ALWAYS test your game on 3 different devices (low/medium/high specs). This might seem obvious but is not. For testing, I mean installing the app from the store. Preview mode gets close to the real specs, but sometimes the app runs slight different from the app (for Android). If you do not test the game and you do not apply good practice regarding events, you will hit a huge wall that will force you to rebuild the whole game. I'm saying that because I hit that wall. The game I was working on years ago would run 60fps per second on my old laptop. On my phone, was not playable, because it was extremely laggy. The suggestions below apply to any game, however, you might skip some of the steps if the game you make is really simple. So, these steps are the ones I'm taking when making a complex/big game.
This is how I improved my games, to make sure they would run fine on mobile:
- Always test several event logic on a separate project, and check for the best performance. Ask the forum if you might think there is a better way to achieve what you are looking for. Someone else might already encounter the same problem.
- Use overlapping and on-collision when is REALLY needed, otherwise, use distance.
Avoid physics if you can replicate it using events or scripts.
- Do not make a frame bigger than 200px if possible (in the animation tool).
- Use groups to organize your events. For example, if you are making donkey kong country, you might want to organize the code as follow:
- Group events regarding the barrel launch
- Group events regarding item
- Group events regarding specific enemies
- For platform 2d, I find out in my case that tilemap would work less efficiently than using tiledbg, here is more info: https://www.construct.net/en/forum/construct-3/general-discussion-7/mesh-distortion-editor-155675
Once you have the groups, enable/disable them based on when they are needed. For example, you might want to enable the group barrel launch when the barrel is on screen, and disable it as soon is not in use.

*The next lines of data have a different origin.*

Pathway figure: Role of STAT1 and STAT3 in Foxp3 expression and cytokine production in Tregs
Paper: SOCS1 and Regulation of Regulatory T Cells Plasticity. Reiko Takahashi, et al. J Immunol Res. 2014;2014:943149. PMC4123481, F3
Possible Homo sapiens genes, matched automatically to the figure's text: STAT3, IFNG, STAT1, FOXP3

Caption: Role of STAT1 and STAT3 in Foxp3 expression and cytokine production in Tregs. SOCS1 protects Tregs from harmful effects of inflammatory cytokines, which promote the loss of Foxp3 expression and the conversion into Th1- and Th17-like effector cells. Hyperactivation of IFN-γ-STAT1 pathway results in the loss of Foxp3 expression and hyperproduction of IFN-γ. Although STAT3 is not directly involved in Foxp3 expression maintenance, it may be crucial for suppression of the production of IL-17. SOCS1-deficient Tregs may expand faster due to hyperactivation of STAT5.
Substrates and products:
- a template oligonucleotide in which sequence GTCC is flanked by thymine residues is also recognized as substrate, with preferential formation of initiating dinucleotides 5'-A-dG-3' or 5'-dA-dG-3'; Homo sapiens [Garcia-Gomez 2013]
- enzyme can synthesize DNA, RNA, and mixed DNA-RNA primers in vitro. At physiologically relevant ratios of substrate, the primase is almost exclusively a RNA synthetic enzyme. There is little discrimination in the initiation site for ATP over dATP, but the inclusion of dATP results in a general decrease of primer length; Saccharolobus solfataricus, Saccharolobus solfataricus DSM 1617 [Yan 2018]
- enzyme is specific for dNTPs; Pyrococcus furiosus [Bocquier 2001]
- homopolymers as substrates do not yield detectable primase activity; Sulfolobus islandicus [Beck 2007b]
- multifunctional replication protein with primase, DNA polymerase and helicase activity. The minimal region required for primase activity encompasses amino-acid residues 40370; Sulfolobus islandicus [Beck 2010a]
- no substrate: poly(A). In the pH range 6.0-7.6, main products are oilgoribonucleotides of 7 and 14 bases. At pH 8.1 and pH 8.5, longer products are also detected; Methanocaldococcus jannaschii [Desogus 1999]
- no substrates: NTPs; Thermococcus nautili [Gill 2014]
- 5'-CTTCTTCTGTGC-3' + n dNTP -> 5'-CTTCTTCTGTGC-3'/pppdN(pdN)n-1 + (n-1) diphosphate (i.e. minimal substrate which supports synthesis of the full-length primer. The base 3' to the central GTG motif is critical for primer synthesis and the bases 5' of the GTG determine the length of the primer or run-off product); Sulfolobus islandicus [Beck 2007b]
- 5'-FAM-AAAAAAAAAAATCAGCGGACAAAAAAAAAAAA-3' + n dNTP -> 5'-FAM-AAAAAAAAAAATCAGCGGACAAAAAAAAAAAA-3'/pppdN(pdN)n-1 + n-1 diphosphate; Saccharolobus solfataricus, Saccharolobus solfataricus DSM 1617 [Yan 2018]
- 5'-FAM-AAAAAAAAAAATCAGCGGACAAAAAAAAAAAA-3' + n NTP -> 5'-FAM-AAAAAAAAAAATCAGCGGACAAAAAAAAAAAA-3'/pppN(dN)n-1 + n-1 diphosphate; Saccharolobus solfataricus, Saccharolobus solfataricus DSM 1617 [Yan 2018]
- 5'-TTTTTTTTGTGCACTTT + n dNTP -> 5'-TTTTTTTTGTGCACTTT/pppdN(pdN)n-1 + (n-1) diphosphate; Sulfolobus islandicus [Beck 2010b]
- ATP + 7 dNTP -> A(pdN)7 + 7 diphosphate (enzyme synthesizes short (8 nt-long) primers in the presence of single-stranded M13 DNA. The 12-bases-long substrate with the sequence 5'-CTTCTTCTGTGC-3' represents the minimal substrate which supports synthesis of the full-length primer. The base 3' to the central GTG motif is critical for primer synthesis and that the bases 5' of the GTG determine the length of the primer or run-off product but do not appear to be important for the efficiency of primer synthesis); Sulfolobus islandicus [Beck 2007a]
- ATP + 7 dNTP -> A(pdN)7 + 7 diphosphate (formation of a ribonucleotide primer when ORF904 is incubated with ribonucleotides and single-stranded M13 DNA. Effcient dNTP incorporation is strongly dependent on the presence of ATP. The non-hydrolysable analogues beta,gamma-imino-ATP and beta,gamma-methylene-ATP are active in stimulation of primer formation. alpha,beta-methylene-ATP does not enhance primer formation. The stimulatory effect is also seen for GTP and UTP but not for ADP or dATP. The majority of the primers have a length of eight nucleotides. Protein ORF904 shows ATPase, DNA polymerase and primase activity); Sulfolobus islandicus [Lipps 2003]
- bacteriophage M13 ssDNA + n NTP -> bacteriophage M13 ssDNA/pppN(pN)n-1 hybrid + (n-1) diphosphate; Saccharolobus solfataricus, Saccharolobus solfataricus ATCC 35092 [Zuo 2010]
- M13 ssDNA + n ATP -> M13 ssDNA/pppN(pA)n-1 + (n-1) diphosphate; Sulfolobus islandicus [Beck 2007b]
- M13 ssDNA + n dATP -> M13 ssDNA/pppdN(pdA)n-1 + (n-1) diphosphate; Sulfolobus islandicus [Beck 2007b]
- M13 ssDNA + n dNTP -> M13 ssDNA/pppdN(pdN)n-1 + (n-1) diphosphate; Pyrococcus horikoshii, Pyrococcus horikoshii DSM 12428, Pyrococcus furiosus, Saccharolobus solfataricus, Saccharolobus solfataricus DSM 1617, Pyrococcus abyssi, Homo sapiens, Methanocaldococcus jannaschii, Sulfolobus islandicus [Ito 2001, Liu 2001, Lao-Sirieix 2004, Le Breton 2007, Garcia-Gomez 2013, Desogus 1999, Beck 2007b]
- M13 ssDNA + n NTP -> M13 ssDNA/pppN(pN)n-1 + (n-1) diphosphate; Saccharolobus solfataricus, Saccharolobus solfataricus DSM 1617, Pyrococcus abyssi, Homo sapiens, Sulfolobus islandicus [Lao-Sirieix 2004, Le Breton 2007, Garcia-Gomez 2013, Beck 2007b]
- M13mp18 ssDNA + n dNTP -> M13mp18 ss DNA/pppdN(pdN)n-1 + (n-1) diphosphate; Pyrococcus furiosus [Bocquier 2001]
- M13mp18 ssDNA + n dNTP -> M13mp18 ssDNA/pppdN(pdN)n-1 + (n-1) diphosphate; Thermococcus nautili [Gill 2014]
- NTP + 7 dNTP -> N(pdN)7 + 7 diphosphate (formation of a ribonucleotide primer when ORF904 is incubated with ribonucleotides and single-stranded M13 DNA. Effcient dNTP incorporation is strongly dependent on the presence of ATP. The non-hydrolysable analogues beta,gamma-imino-ATP and beta,gamma-methylene-ATP are active in stimulation of primer formation. alpha,beta-methylene-ATP does not enhance primer formation. The stimulatory effect is also seen for GTP and UTP but not for ADP or dATP. The majority of the primers have a length of eight nucleotides. Protein ORF904 shows ATPase, DNA polymerase and primase activity); Sulfolobus islandicus [Lipps 2003]
- NTP + 7 dNTP -> N(pdN)7 + 7 diphosphate (the enzyme synthesizes a mixed primer consisting of a single ribonucleotide at the 5' end followed by seven deoxynucleotides. Ribonucleotides and deoxynucleotides are strictly required at the respective positions within the primer. The primase can initiate primer synthesis with an ATP regardless of the base 5' of the GTG motif and then proceed to synthesize a primer made up of dNTPs. The primase activity is highly sequence-specific and requires the trinucleotide motif GTG in the template. Primer synthesis starts outside of the recognition motif, immediately 5' to the recognition motif); Sulfolobus islandicus [Beck 2007a]
- phage X174 ssDNA + n NTP -> phage X174 ssDNA/pppN(pN)n-1 + (n-1) diphosphate; Saccharolobus solfataricus, Saccharolobus solfataricus DSM 1617 [Lao-Sirieix 2004]
- poly(dC)2500 + n GTP -> poly(dC)2500/pppG(pG)n-1 + n-1 diphosphate; Methanocaldococcus jannaschii [Desogus 1999]
- poly(dT)220 + n ATP -> poly(dT)220/pppdA(pdA)n-1 + (n-1) diphosphate; Pyrococcus furiosus [Bocquier 2001]
- poly(dT)400 + n ATP -> poly(dT)400/pppA(pA)n-1 + n-1 diphosphate; Methanocaldococcus jannaschii [Desogus 1999]
- ssDNA + n dNTP -> ssDNA/pppdN(pdN)n-1 hybrid + (n-1) diphosphate (a small helical bundle prepares primer synthesis by binding two nucleotides that enhance sequence-specific recognition of the DNA template. Archaeoeukaryotic primases require for synthesis a catalytic and an accessory domain. For the pRN1 archaeal primase, this domain is a 115-amino acid helix bundle domain (HBD). Only the HBD binds the DNA template. DNA binding becomes sequence-specific after a major allosteric change in the HBD, triggered by the binding of two nucleotide triphosphates); Sulfolobus islandicus [Boudet 2019]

- It extremely helps to set a really small viewport size and use the scale view. I have noticed a huge increase in performance and the graphic still looks good.
- Set downscaling quality to Low. I do not notice a huge difference with the medium downscaling.
- Once you are happy with the results, start stressing your game by adding hundreds or thousands of objects to see what is the limit.
From my test projects, I was able to run a Donkey Kong Country remake on low-spec devices (like an iPhone 5s), at 60fps per second. My current game, which is pretty complex (like a mix of Super Mario World and Donkey Kong Country) with additional features, such as items inventory, dynamic light, dynamic weather...etc., runs at 60fps on low specs.
Before using the techniques above, the game I'm working on, with a simple graphic, fewer layers, no weather/light, no items, no effects, or no complex events, was running extremely badly on the iPhone 6, lower than 35fps even if the level was really small compared to the huge levels I can make now (with over 3500 objects per level vs the 75 objects).